Brief: Take the lines below beginning at the line that has "- C3orf85 (chromosome" and stopping after the line that has "- HNF4A (hepatocyte nuclear factor 4 alpha)", and print them exactly as they are, with no other lines.

= = = = = = =

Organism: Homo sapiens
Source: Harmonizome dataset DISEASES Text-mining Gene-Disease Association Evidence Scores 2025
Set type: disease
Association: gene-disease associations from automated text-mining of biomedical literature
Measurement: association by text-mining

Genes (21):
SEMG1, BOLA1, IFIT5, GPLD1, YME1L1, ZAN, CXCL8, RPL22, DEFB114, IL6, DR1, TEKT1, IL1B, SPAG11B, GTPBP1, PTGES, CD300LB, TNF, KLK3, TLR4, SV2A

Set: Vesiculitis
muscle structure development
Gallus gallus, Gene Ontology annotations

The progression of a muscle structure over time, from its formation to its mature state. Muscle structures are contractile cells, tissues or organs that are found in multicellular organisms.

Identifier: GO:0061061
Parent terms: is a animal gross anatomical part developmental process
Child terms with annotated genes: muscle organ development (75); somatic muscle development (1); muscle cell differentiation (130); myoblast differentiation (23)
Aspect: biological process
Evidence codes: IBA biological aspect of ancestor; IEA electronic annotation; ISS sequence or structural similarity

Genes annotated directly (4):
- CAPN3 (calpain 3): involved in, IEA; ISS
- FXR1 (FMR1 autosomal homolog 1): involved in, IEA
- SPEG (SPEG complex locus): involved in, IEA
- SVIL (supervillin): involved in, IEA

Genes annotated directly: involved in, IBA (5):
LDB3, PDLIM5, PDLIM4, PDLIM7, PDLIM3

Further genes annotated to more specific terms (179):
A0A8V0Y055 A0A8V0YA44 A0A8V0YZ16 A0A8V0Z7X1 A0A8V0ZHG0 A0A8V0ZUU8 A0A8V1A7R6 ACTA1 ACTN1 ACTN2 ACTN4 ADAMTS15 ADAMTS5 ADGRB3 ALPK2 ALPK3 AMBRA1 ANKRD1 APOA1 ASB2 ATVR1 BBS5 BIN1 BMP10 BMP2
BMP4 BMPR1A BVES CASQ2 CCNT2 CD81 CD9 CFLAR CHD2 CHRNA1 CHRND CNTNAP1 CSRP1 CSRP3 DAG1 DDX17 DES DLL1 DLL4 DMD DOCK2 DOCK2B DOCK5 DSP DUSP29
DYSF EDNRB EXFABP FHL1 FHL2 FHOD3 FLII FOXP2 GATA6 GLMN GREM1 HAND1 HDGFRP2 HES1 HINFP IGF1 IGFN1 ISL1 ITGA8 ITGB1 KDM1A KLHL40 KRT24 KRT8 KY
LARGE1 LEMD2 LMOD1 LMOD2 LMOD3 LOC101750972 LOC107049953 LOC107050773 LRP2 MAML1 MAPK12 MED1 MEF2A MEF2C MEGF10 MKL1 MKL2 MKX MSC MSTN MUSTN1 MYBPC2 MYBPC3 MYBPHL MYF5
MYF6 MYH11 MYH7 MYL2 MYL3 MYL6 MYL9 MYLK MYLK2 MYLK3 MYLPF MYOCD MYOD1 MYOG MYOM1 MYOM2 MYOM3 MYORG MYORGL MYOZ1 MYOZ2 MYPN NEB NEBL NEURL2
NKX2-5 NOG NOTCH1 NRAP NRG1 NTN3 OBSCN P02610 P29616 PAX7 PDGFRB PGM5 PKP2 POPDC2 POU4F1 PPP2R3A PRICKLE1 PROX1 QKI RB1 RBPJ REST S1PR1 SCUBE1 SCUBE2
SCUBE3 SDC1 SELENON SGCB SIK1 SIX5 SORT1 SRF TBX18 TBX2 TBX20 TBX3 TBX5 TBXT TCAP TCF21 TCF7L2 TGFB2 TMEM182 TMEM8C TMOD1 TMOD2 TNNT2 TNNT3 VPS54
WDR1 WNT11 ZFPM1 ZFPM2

= = = = = = =

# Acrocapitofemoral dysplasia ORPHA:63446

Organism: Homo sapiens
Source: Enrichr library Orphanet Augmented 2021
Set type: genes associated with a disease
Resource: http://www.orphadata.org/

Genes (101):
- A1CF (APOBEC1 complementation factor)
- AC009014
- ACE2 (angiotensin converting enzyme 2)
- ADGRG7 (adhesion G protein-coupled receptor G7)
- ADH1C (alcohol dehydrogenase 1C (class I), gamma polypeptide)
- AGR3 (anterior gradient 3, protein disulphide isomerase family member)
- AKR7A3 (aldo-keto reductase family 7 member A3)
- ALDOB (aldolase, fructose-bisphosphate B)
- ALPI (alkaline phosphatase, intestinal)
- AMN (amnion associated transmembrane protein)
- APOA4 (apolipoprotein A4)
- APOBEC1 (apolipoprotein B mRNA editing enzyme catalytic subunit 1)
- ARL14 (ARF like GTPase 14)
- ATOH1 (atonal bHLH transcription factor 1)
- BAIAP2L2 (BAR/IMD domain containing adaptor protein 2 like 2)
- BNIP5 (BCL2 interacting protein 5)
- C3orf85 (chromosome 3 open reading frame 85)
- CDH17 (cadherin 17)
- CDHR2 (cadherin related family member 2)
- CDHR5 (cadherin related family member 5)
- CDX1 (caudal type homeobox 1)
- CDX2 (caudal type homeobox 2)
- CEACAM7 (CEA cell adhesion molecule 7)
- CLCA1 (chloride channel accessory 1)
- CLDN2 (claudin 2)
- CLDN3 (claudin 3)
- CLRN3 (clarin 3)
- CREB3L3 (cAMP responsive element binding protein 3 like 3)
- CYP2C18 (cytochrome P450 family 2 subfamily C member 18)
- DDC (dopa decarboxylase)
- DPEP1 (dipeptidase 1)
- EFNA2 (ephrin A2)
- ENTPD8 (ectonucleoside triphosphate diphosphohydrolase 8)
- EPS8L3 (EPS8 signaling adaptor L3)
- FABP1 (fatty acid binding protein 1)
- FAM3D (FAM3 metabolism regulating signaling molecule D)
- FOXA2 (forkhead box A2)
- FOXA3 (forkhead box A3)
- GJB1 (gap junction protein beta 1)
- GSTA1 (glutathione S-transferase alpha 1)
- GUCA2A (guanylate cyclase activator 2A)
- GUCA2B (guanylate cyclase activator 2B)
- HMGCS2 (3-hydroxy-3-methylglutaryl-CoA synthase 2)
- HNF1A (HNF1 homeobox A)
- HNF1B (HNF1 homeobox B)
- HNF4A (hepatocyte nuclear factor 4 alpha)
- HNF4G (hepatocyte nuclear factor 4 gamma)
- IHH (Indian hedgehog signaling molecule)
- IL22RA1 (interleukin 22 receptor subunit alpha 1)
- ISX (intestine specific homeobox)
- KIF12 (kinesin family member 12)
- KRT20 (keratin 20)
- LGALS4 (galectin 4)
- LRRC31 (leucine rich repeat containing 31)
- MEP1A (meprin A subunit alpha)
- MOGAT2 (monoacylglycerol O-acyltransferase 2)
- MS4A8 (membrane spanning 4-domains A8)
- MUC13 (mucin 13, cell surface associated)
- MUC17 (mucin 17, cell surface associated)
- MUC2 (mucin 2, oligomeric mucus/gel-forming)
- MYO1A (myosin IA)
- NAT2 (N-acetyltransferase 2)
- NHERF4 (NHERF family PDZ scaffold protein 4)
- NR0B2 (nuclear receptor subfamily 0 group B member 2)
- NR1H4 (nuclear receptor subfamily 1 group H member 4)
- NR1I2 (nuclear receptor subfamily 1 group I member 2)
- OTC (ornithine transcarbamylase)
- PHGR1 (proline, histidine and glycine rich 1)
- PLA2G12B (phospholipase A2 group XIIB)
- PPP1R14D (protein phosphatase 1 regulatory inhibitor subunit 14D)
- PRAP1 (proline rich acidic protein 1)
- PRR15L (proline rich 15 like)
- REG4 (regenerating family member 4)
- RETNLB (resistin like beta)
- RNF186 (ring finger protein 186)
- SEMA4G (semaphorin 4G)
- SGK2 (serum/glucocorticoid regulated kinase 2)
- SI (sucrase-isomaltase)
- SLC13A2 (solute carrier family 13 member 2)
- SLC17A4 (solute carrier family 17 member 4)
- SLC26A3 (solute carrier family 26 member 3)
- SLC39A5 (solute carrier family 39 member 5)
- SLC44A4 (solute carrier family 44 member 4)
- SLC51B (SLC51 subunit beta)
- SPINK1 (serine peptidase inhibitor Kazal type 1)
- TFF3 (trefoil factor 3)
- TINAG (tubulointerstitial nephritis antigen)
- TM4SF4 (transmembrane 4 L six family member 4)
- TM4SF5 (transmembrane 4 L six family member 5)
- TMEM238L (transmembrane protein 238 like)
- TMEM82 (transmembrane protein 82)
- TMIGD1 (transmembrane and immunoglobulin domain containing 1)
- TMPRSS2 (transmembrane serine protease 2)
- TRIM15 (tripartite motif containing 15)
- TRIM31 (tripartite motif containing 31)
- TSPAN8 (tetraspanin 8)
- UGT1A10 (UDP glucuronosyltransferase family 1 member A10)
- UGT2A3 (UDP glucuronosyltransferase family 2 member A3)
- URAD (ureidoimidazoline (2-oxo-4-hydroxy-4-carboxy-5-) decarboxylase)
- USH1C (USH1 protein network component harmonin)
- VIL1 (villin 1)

= = = = = = =

Finished exercise:
- C3orf85 (chromosome 3 open reading frame 85)
- CDH17 (cadherin 17)
- CDHR2 (cadherin related family member 2)
- CDHR5 (cadherin related family member 5)
- CDX1 (caudal type homeobox 1)
- CDX2 (caudal type homeobox 2)
- CEACAM7 (CEA cell adhesion molecule 7)
- CLCA1 (chloride channel accessory 1)
- CLDN2 (claudin 2)
- CLDN3 (claudin 3)
- CLRN3 (clarin 3)
- CREB3L3 (cAMP responsive element binding protein 3 like 3)
- CYP2C18 (cytochrome P450 family 2 subfamily C member 18)
- DDC (dopa decarboxylase)
- DPEP1 (dipeptidase 1)
- EFNA2 (ephrin A2)
- ENTPD8 (ectonucleoside triphosphate diphosphohydrolase 8)
- EPS8L3 (EPS8 signaling adaptor L3)
- FABP1 (fatty acid binding protein 1)
- FAM3D (FAM3 metabolism regulating signaling molecule D)
- FOXA2 (forkhead box A2)
- FOXA3 (forkhead box A3)
- GJB1 (gap junction protein beta 1)
- GSTA1 (glutathione S-transferase alpha 1)
- GUCA2A (guanylate cyclase activator 2A)
- GUCA2B (guanylate cyclase activator 2B)
- HMGCS2 (3-hydroxy-3-methylglutaryl-CoA synthase 2)
- HNF1A (HNF1 homeobox A)
- HNF1B (HNF1 homeobox B)
- HNF4A (hepatocyte nuclear factor 4 alpha)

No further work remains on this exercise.